FAD biosynthesis in Pseudomonas syringae

Class: Cofactor biosynthesis. Proteins placed by automatic annotation (unreviewed entries).

Sub-pathway: FAD from FMN
Step 1 of 1: FAD synthase (EC 2.7.7.2); riboflavin kinase (EC 2.7.1.26). Genes: IV01_07710 (A0A085VMS2)
  FMN + ATP + H(+) = FAD + diphosphate [RHEA:17237]
  riboflavin + ATP = FMN + ADP + H(+) [RHEA:14357]
FAD biosynthesis in Promineifilum breve (SeqCode)

Class: Cofactor biosynthesis. Proteins placed by automatic annotation (unreviewed entries).

Sub-pathway: FAD from FMN
Step 1 of 1: FAD synthase (EC 2.7.7.2); riboflavin kinase (EC 2.7.1.26). Genes: CFX0092_A2104 (A0A160T2V6)
  FMN + ATP + H(+) = FAD + diphosphate [RHEA:17237]
  riboflavin + ATP = FMN + ADP + H(+) [RHEA:14357]
FAD biosynthesis in Salinarimonas soli

Class: Cofactor biosynthesis. Proteins placed by automatic annotation (unreviewed entries).

Sub-pathway: FAD from FMN
Step 1 of 1: FAD synthase (EC 2.7.7.2); riboflavin kinase (EC 2.7.1.26). Genes: F0L46_21320 (A0A5B2V817)
  FMN + ATP + H(+) = FAD + diphosphate [RHEA:17237]
  riboflavin + ATP = FMN + ADP + H(+) [RHEA:14357]
FAD biosynthesis in Mycobacterium botniense

Class: Cofactor biosynthesis. Proteins placed by automatic annotation (unreviewed entries).

Sub-pathway: FAD from FMN
Step 1 of 1: FAD synthase (EC 2.7.7.2); riboflavin kinase (EC 2.7.1.26). Genes: ribF (MBOT_37750, A0A7I9Y2Z9)
  FMN + ATP + H(+) = FAD + diphosphate [RHEA:17237]
  riboflavin + ATP = FMN + ADP + H(+) [RHEA:14357]
Organism: Candidatus Liberibacter solanacearum. Proteins placed by automatic annotation (unreviewed entries).

Sub-pathway: FAD from FMN
Step 1 of 1: FAD synthase (EC 2.7.7.2); riboflavin kinase (EC 2.7.1.26). Genes: DJ66_1241 (A0A095BFJ3)
  FMN + ATP + H(+) = FAD + diphosphate [RHEA:17237]
  riboflavin + ATP = FMN + ADP + H(+) [RHEA:14357]

Pathway: FAD biosynthesis (cofactor biosynthesis) in Candidatus Liberibacter solanacearum.
A KEGG organism pathway
Organism: Crassaminicella thermophila (Prokaryotes > Bacteria > Clostridia > Crassaminicella)

[Reactions]
  di-trans,poly-cis-Undecaprenyl diphosphate => di-trans,poly-cis-Undecaprenyl phosphate. di-trans,poly-cis-Undecaprenyl diphosphate + H2O <=> di-trans,poly-cis-Undecaprenyl phosphate + Orthophosphate (R05627, EC 3.6.1.27). Catalysed by undecaprenyl-diphosphatase: FQB35_15285.
  UDP-N-acetyl-D-glucosamine + di-trans,poly-cis-Undecaprenyl phosphate => N-Acetyl-alpha-D-glucosaminyl-diphospho-ditrans,octacis-undecaprenol. UDP-N-acetyl-D-glucosamine + di-trans,poly-cis-Undecaprenyl phosphate <=> N-Acetyl-alpha-D-glucosaminyl-diphospho-ditrans,octacis-undecaprenol + UMP (R12859, EC 2.7.8.33). Catalysed by UDP-GlcNAc:undecaprenyl-phosphate/decaprenyl-phosphate GlcNAc-1-phosphate transferase: FQB35_13655.
  N-Acetyl-alpha-D-glucosaminyl-diphospho-ditrans,octacis-undecaprenol + UDP-N-acetyl-D-mannosamine => N-Acetyl-beta-D-mannosaminyl-(1->4)-N-acetyl-alpha-D-glucosaminyl-diphospho-ditrans,octacis-undecaprenol. UDP-N-acetyl-D-mannosamine + N-Acetyl-alpha-D-glucosaminyl-diphospho-ditrans,octacis-undecaprenol <=> N-Acetyl-beta-D-mannosaminyl-(1->4)-N-acetyl-alpha-D-glucosaminyl-diphospho-ditrans,octacis-undecaprenol + UDP (R06129, EC 2.4.1.187). Catalysed by N-acetylglucosaminyldiphosphoundecaprenol N-acetyl-beta-D-mannosaminyltransferase: FQB35_03180.
  UDP-D-glucose + 1,2-Diacyl-sn-glycerol => beta-Glc-DAG. UDP-D-glucose + 1,2-Diacyl-sn-glycerol <=> UDP + beta-Glc-DAG (R12898, EC 2.4.1.315). Catalysed by processive 1,2-diacylglycerol beta-glucosyltransferase: FQB35_10985.
  UDP-D-glucose + beta-Glc-DAG => Glc2-DAG. UDP-D-glucose + beta-Glc-DAG <=> UDP + Glc2-DAG (R12899, EC 2.4.1.315). Catalysed by processive 1,2-diacylglycerol beta-glucosyltransferase: FQB35_10985.
  UDP-D-glucose + 1,2-Diacyl-sn-glycerol => alpha-Glc-DAG. UDP-D-glucose + 1,2-Diacyl-sn-glycerol <=> UDP + alpha-Glc-DAG (R12902, EC 2.4.1.337). Catalysed by 1,2-diacylglycerol 3-alpha-glucosyltransferase: FQB35_14925.

[Other genes on the map]
  FQB35_01080: LytR family transcriptional regulator [K01005; EC 2.7.8.-]
  FQB35_06450: LytR family transcriptional regulator [K01005; EC 2.7.8.-]

Name of this pathway: Teichoic acid biosynthesis - Crassaminicella thermophila
KEGG pathway crs00552
Class: Metabolism > Glycan biosynthesis and metabolism
Pathway: Phenylalanine, tyrosine and tryptophan biosynthesis - Methylorubrum extorquens DM4
KEGG pathway mdi00400
Organism: Methylorubrum extorquens DM4 (Prokaryotes > Bacteria > Alphaproteobacteria > Methylorubrum)
Class: Metabolism > Amino acid metabolism

[Shikimate pathway, phosphoenolpyruvate + erythrose-4P => chorismate (module M00022, complete in this genome)]
Step 1: Phosphoenolpyruvate + D-Erythrose 4-phosphate => 2-Dehydro-3-deoxy-D-arabino-heptonate 7-phosphate. Phosphoenolpyruvate + D-Erythrose 4-phosphate + H2O <=> 2-Dehydro-3-deoxy-D-arabino-heptonate 7-phosphate + Orthophosphate (R01826, EC 2.5.1.54). Catalysed by 3-deoxy-7-phosphoheptulonate synthase: aroG2 (METDI2762).
Step 2: 2-Dehydro-3-deoxy-D-arabino-heptonate 7-phosphate => 3-Dehydroquinate. 2-Dehydro-3-deoxy-D-arabino-heptonate 7-phosphate <=> 3-Dehydroquinate + Orthophosphate (R03083, EC 4.2.3.4). Catalysed by shikimate kinase / 3-dehydroquinate synthase: METDI2309.
Step 3: 3-Dehydroquinate <=> 3-Dehydroshikimate. 3-Dehydroquinate <=> 3-Dehydroshikimate + H2O (R03084, EC 4.2.1.10). Catalysed by 3-dehydroquinate dehydratase II: aroQ (METDI1576).
Step 4: 3-Dehydroshikimate <=> Shikimate. Shikimate + NADP+ <=> 3-Dehydroshikimate + NADPH + H+ (R02413, EC 1.1.1.25). Catalysed by shikimate dehydrogenase: METDI2150.
Step 5: Shikimate => Shikimate 3-phosphate. ATP + Shikimate <=> ADP + Shikimate 3-phosphate (R02412, EC 2.7.1.71). Catalysed by shikimate kinase / 3-dehydroquinate synthase: METDI2309.
Step 6: Shikimate 3-phosphate <=> 5-O-(1-Carboxyvinyl)-3-phosphoshikimate. Phosphoenolpyruvate + Shikimate 3-phosphate <=> Orthophosphate + 5-O-(1-Carboxyvinyl)-3-phosphoshikimate (R03460, EC 2.5.1.19). Catalysed by 3-phosphoshikimate 1-carboxyvinyltransferase: aroA (METDI2900).
Step 7: 5-O-(1-Carboxyvinyl)-3-phosphoshikimate => Chorismate. 5-O-(1-Carboxyvinyl)-3-phosphoshikimate <=> Chorismate + Orthophosphate (R01714, EC 4.2.3.5). Catalysed by chorismate synthase: aroC (METDI3761).

[Tryptophan biosynthesis, chorismate => tryptophan (module M00023, complete in this genome)]
Step 1: Chorismate => Anthranilate. Chorismate + Ammonia <=> Anthranilate + Pyruvate + H2O (R00985, EC 4.1.3.27). Catalysed by anthranilate synthase component I: trpE (METDI5718); anthranilate synthase component II: trpG (METDI5721). Alternatively: Chorismate + L-Glutamine <=> Anthranilate + Pyruvate + L-Glutamate (R00986, EC 4.1.3.27). Catalysed by anthranilate synthase component I: trpE; anthranilate synthase component II: trpG.
Step 2: Anthranilate <=> N-(5-Phospho-D-ribosyl)anthranilate. N-(5-Phospho-D-ribosyl)anthranilate + Diphosphate <=> Anthranilate + 5-Phospho-alpha-D-ribose 1-diphosphate (R01073, EC 2.4.2.18). Catalysed by anthranilate phosphoribosyltransferase: trpD (METDI5722).
Step 3: N-(5-Phospho-D-ribosyl)anthranilate <=> 1-(2-Carboxyphenylamino)-1-deoxy-D-ribulose 5-phosphate (R03509, EC 5.3.1.24). Catalysed by phosphoribosylanthranilate isomerase: trpF (METDI0055).
Step 4: 1-(2-Carboxyphenylamino)-1-deoxy-D-ribulose 5-phosphate <=> Indoleglycerol phosphate. 1-(2-Carboxyphenylamino)-1-deoxy-D-ribulose 5-phosphate <=> Indoleglycerol phosphate + CO2 + H2O (R03508, EC 4.1.1.48). Catalysed by indole-3-glycerol phosphate synthase: trpC (METDI5723).
Step 5: Indoleglycerol phosphate <=> L-Tryptophan. L-Serine + Indoleglycerol phosphate <=> L-Tryptophan + D-Glyceraldehyde 3-phosphate + H2O (R02722, EC 4.2.1.20). Catalysed by tryptophan synthase alpha chain: trpA (METDI5482); tryptophan synthase beta chain: trpB (METDI0054).

[Phenylalanine biosynthesis, chorismate => phenylpyruvate => phenylalanine (module M00024, partly present)]
Step 1: Chorismate <=> Prephenate (R01715, EC 5.4.99.5). Catalysed by chorismate mutase: METDI0633.
Step 2: Prephenate => Phenylpyruvate. Prephenate <=> Phenylpyruvate + H2O + CO2 (R01373, EC 4.2.1.51). Catalysed by prephenate dehydratase: METDI0216.
Step 3: Phenylpyruvate <=> L-Phenylalanine. L-Phenylalanine + 2-Oxoglutarate <=> Phenylpyruvate + L-Glutamate (R00694, EC 2.6.1.1, 2.6.1.9). Catalysed by aspartate aminotransferase: aatA (METDI2836); histidinol-phosphate aminotransferase: hisC (METDI2258).

[Further reactions]
- Prephenate <=> 3-(4-Hydroxyphenyl)pyruvate. Prephenate + NAD+ <=> 3-(4-Hydroxyphenyl)pyruvate + CO2 + NADH + H+ (R01728, EC 1.3.1.12). Catalysed by cyclohexadieny/prephenate dehydrogenase: METDI2257.
- 3-(4-Hydroxyphenyl)pyruvate <=> L-Tyrosine. L-Tyrosine + 2-Oxoglutarate <=> 3-(4-Hydroxyphenyl)pyruvate + L-Glutamate (R00734, EC 2.6.1.1, 2.6.1.9). Catalysed by aspartate aminotransferase: aatA; histidinol-phosphate aminotransferase: hisC.
- L-Arogenate => L-Tyrosine. L-Arogenate + NAD+ <=> L-Tyrosine + CO2 + NADH + H+ (R00732, EC 1.3.1.43). Catalysed by cyclohexadieny/prephenate dehydrogenase: METDI2257.
- L-Arogenate => L-Phenylalanine. L-Arogenate <=> L-Phenylalanine + H2O + CO2 (R00691, EC 4.2.1.51). Catalysed by prephenate dehydratase: METDI0216.
- Indoleglycerol phosphate <=> Indole. Indoleglycerol phosphate <=> Indole + D-Glyceraldehyde 3-phosphate (R02340, EC 4.2.1.20). Catalysed by tryptophan synthase alpha chain: trpA; tryptophan synthase beta chain: trpB.
- Indole => L-Tryptophan. L-Serine + Indole <=> L-Tryptophan + H2O (R00674, EC 4.2.1.20). Catalysed by tryptophan synthase alpha chain: trpA; tryptophan synthase beta chain: trpB.

[Compounds on the map]
Phosphoenolpyruvate; L-Tryptophan; L-Phenylalanine; L-Tyrosine; Anthranilate; 5-Phospho-alpha-D-ribose 1-diphosphate; Phenylpyruvate; 3,4-Dihydroxybenzoate; Chorismate; Prephenate; D-Erythrose 4-phosphate; Quinate; D-Fructose 1,6-bisphosphate; L-Aspartate 4-semialdehyde; Indole; Shikimate; 3-Hydroxybenzoate; L-Arogenate; 3-Dehydroquinate; D-Fructose 1-phosphate; 3-(4-Hydroxyphenyl)pyruvate; 5-O-(1-Carboxyvinyl)-3-phosphoshikimate; 1-(2-Carboxyphenylamino)-1-deoxy-D-ribulose 5-phosphate; 3-Dehydroshikimate; Shikimate 3-phosphate; Indoleglycerol phosphate; N-(5-Phospho-D-ribosyl)anthranilate; 2-Dehydro-3-deoxy-D-arabino-heptonate 7-phosphate; 6-Deoxy-5-ketofructose 1-phosphate; 2-Amino-3,7-dideoxy-D-threo-hept-6-ulosonic acid; L-Homophenylalanine; 2-Oxo-4-phenylbutyric acid; 2-Benzylmalic acid; 3-Benzylmalic acid; (4R,5R)-4,5-Dihydroxycyclohexa-1(6),2-diene-1-carboxylate

[Modules complete in this genome]
- Shikimate pathway, phosphoenolpyruvate + erythrose-4P => chorismate (M00022)
- Tryptophan biosynthesis, chorismate => tryptophan (M00023)

[Related pathways]
- Glycolysis / Gluconeogenesis; Pentose phosphate pathway; Ubiquinone and other terpenoid-quinone biosynthesis; Tyrosine metabolism; Phenylalanine metabolism; Benzoate degradation; Tryptophan metabolism; Carbon fixation by Calvin cycle; Folate biosynthesis; Biosynthesis of siderophore group nonribosomal peptides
§ §
— Work required —
Beginning with the line that holds "- Tryptophan biosynthesis, chorismate", copy the entries exactly to their last line, and leave out every earlier line.

— Your solution —
- Tryptophan biosynthesis, chorismate => tryptophan (M00023)

[Related pathways]
- Glycolysis / Gluconeogenesis; Pentose phosphate pathway; Ubiquinone and other terpenoid-quinone biosynthesis; Tyrosine metabolism; Phenylalanine metabolism; Benzoate degradation; Tryptophan metabolism; Carbon fixation by Calvin cycle; Folate biosynthesis; Biosynthesis of siderophore group nonribosomal peptides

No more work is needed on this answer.